Source data
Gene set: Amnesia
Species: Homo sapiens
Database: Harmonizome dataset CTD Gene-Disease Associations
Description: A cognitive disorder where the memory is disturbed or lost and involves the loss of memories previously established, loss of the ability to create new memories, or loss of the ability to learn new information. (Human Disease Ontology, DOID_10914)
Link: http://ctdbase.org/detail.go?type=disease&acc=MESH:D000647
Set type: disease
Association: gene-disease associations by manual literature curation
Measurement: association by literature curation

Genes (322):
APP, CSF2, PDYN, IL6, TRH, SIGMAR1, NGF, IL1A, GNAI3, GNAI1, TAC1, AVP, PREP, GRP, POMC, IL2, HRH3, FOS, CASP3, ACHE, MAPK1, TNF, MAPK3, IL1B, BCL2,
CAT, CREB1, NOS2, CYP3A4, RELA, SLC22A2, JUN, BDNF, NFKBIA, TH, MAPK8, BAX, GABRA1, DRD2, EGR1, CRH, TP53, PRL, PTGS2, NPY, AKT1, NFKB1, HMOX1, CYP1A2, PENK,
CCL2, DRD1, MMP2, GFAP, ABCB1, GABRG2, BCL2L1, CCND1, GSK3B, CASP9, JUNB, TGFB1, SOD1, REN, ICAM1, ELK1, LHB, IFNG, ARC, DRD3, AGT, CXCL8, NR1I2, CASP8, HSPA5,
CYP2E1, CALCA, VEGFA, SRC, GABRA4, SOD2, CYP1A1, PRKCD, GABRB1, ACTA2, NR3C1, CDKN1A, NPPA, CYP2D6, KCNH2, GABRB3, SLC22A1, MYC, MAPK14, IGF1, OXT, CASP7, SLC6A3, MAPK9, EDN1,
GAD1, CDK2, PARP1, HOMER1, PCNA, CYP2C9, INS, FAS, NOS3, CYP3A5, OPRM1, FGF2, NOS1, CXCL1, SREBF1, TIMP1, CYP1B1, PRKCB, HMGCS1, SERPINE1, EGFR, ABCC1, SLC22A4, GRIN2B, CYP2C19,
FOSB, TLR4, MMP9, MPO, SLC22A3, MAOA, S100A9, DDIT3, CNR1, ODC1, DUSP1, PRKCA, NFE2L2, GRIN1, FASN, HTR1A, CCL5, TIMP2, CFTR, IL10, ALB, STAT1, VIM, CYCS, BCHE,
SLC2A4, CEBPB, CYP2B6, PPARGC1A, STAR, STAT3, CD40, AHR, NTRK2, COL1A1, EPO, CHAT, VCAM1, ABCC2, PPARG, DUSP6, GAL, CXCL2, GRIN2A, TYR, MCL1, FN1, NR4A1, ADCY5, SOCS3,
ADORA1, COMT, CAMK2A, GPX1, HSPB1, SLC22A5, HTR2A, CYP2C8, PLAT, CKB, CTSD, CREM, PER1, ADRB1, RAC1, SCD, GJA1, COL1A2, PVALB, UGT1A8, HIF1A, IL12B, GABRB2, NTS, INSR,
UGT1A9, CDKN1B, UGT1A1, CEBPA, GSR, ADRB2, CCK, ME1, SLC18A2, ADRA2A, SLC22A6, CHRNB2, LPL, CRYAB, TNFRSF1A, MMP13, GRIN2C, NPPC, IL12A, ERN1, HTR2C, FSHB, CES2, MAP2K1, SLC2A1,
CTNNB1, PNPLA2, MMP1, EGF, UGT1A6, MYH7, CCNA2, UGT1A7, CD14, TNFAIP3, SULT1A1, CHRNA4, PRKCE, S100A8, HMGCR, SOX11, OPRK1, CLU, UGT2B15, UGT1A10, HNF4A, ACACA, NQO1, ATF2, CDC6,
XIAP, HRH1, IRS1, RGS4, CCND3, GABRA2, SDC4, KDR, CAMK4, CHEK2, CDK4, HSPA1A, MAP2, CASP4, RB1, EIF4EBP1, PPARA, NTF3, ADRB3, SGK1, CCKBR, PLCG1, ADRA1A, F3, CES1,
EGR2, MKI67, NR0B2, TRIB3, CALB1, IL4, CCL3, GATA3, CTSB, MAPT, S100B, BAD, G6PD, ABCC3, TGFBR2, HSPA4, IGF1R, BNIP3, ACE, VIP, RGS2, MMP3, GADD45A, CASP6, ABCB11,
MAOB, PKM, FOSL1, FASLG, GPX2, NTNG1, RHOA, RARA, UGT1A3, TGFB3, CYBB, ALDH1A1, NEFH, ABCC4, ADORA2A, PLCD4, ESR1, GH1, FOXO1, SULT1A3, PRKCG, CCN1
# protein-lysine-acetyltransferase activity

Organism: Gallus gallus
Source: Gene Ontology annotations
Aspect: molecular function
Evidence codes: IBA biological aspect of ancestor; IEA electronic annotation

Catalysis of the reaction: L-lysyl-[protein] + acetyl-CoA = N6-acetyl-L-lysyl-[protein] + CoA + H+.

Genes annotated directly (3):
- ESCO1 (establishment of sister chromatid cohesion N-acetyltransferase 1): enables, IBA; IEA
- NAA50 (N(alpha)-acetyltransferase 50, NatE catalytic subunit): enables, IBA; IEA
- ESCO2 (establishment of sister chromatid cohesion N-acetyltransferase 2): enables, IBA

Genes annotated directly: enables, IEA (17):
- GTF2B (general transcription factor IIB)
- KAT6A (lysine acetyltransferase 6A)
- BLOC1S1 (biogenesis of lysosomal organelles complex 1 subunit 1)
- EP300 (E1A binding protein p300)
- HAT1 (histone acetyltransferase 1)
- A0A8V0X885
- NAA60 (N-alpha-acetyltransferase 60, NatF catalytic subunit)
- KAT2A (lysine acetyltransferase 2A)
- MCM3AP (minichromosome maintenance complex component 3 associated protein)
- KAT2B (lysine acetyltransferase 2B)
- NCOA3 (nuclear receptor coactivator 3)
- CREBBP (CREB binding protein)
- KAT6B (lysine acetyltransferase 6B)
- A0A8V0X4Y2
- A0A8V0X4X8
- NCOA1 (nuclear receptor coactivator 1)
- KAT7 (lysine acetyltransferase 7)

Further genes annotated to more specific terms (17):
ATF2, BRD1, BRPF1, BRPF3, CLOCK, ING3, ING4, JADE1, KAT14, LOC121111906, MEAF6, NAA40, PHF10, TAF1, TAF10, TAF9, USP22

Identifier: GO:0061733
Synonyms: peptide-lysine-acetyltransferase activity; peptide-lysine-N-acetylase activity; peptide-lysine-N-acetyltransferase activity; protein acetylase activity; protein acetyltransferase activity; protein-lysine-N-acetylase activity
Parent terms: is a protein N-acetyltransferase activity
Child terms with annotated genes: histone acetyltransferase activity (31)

---

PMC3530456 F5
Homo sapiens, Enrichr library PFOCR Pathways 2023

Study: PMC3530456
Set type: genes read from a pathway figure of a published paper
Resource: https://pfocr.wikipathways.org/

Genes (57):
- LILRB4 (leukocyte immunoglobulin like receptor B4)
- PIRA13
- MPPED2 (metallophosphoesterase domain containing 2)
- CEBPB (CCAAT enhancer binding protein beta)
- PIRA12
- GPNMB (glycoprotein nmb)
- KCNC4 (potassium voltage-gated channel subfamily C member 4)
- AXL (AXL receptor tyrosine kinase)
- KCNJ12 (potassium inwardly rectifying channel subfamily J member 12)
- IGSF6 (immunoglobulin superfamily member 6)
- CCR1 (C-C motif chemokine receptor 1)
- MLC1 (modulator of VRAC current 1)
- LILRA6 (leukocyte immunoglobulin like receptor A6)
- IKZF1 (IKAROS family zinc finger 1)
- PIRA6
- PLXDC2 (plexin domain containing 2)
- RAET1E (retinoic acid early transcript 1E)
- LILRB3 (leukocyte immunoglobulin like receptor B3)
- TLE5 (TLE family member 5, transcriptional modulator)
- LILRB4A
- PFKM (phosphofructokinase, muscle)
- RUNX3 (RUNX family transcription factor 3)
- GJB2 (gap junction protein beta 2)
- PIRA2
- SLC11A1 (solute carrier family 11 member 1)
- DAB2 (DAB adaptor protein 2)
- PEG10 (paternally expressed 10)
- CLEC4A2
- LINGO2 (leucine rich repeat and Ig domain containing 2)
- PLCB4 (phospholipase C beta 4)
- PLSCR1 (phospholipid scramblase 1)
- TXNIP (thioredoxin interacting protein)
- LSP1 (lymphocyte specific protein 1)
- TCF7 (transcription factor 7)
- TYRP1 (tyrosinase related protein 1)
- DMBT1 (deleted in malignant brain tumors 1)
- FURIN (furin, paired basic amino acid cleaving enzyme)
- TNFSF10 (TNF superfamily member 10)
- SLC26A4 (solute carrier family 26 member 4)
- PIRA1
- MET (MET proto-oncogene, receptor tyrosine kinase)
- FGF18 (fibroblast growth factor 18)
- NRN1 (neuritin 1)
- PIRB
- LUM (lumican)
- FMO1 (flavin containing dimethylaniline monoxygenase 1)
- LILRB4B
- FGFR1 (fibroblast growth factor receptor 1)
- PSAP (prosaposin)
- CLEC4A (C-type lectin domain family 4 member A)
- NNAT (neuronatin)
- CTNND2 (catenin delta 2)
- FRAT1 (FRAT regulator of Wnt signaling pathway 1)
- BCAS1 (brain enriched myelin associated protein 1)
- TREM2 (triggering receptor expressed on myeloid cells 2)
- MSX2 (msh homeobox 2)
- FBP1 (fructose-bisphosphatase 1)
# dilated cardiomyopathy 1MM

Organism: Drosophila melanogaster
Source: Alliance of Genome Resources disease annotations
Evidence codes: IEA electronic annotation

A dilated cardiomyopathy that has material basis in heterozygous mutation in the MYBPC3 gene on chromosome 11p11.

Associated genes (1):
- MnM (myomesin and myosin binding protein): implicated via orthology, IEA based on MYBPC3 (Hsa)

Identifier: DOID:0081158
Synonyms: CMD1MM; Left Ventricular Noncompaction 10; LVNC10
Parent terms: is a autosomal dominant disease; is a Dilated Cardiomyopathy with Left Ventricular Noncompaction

## EXERCISE GOAL
The required output is each line of the entries that contains the word "alpha".

## ANSWER TO THIS TASK
- NAA50 (N(alpha)-acetyltransferase 50, NatE catalytic subunit): enables, IBA; IEA
- NAA60 (N-alpha-acetyltransferase 60, NatF catalytic subunit)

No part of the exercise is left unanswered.